--- MATERIAL SUPPLIED Enclosed Below ---

Paper: PMC9912016
Gene lists read by software from the paper's tables and supplementary files (Rummagene). Names were converted to human gene symbols, whatever the organism studied; row order is not kept.

Column: v1.xml-Table_2-Unnamed_0
Genes (9): BDNF MAPT SERPINI1 ADAM10 CAMK2A GAP43 BACE1 APP ACHE
Gene lists read by software from the paper's tables and supplementary files (Rummagene). Names were converted to human gene symbols, whatever the organism studied; row order is not kept.

Genes (23): SOX4, POU2F2, PAX5, LEF1, MEIS2, ZBTB16, TCF7, BACH2, SCML4, RORC, NFATC1, TSHZ2, BATF3, ZNF439, HSF4, SPIB, POU2AF1, IKZF2, EGR2, ETS1, MSC, NR4A3, GATA3
Column: Table_4.xlsx-Sheet_1-Supplementary_Table_4_Regulon_activity_of_differentially_expressed_transcription_factors_associated_with_cALCL_and_CD30_TMF
Caption: Click here for additional data file

Paper: PMC10544577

--- End of Enclosed MATERIAL SUPPLIED ---

WHAT YOU HAVE TO DO: Please copy all of the data above exactly.

RESULT:
Paper: PMC9912016
Gene lists read by software from the paper's tables and supplementary files (Rummagene). Names were converted to human gene symbols, whatever the organism studied; row order is not kept.

Column: v1.xml-Table_2-Unnamed_0
Genes (9): BDNF MAPT SERPINI1 ADAM10 CAMK2A GAP43 BACE1 APP ACHE
Gene lists read by software from the paper's tables and supplementary files (Rummagene). Names were converted to human gene symbols, whatever the organism studied; row order is not kept.

Genes (23): SOX4, POU2F2, PAX5, LEF1, MEIS2, ZBTB16, TCF7, BACH2, SCML4, RORC, NFATC1, TSHZ2, BATF3, ZNF439, HSF4, SPIB, POU2AF1, IKZF2, EGR2, ETS1, MSC, NR4A3, GATA3
Column: Table_4.xlsx-Sheet_1-Supplementary_Table_4_Regulon_activity_of_differentially_expressed_transcription_factors_associated_with_cALCL_and_CD30_TMF
Caption: Click here for additional data file

Paper: PMC10544577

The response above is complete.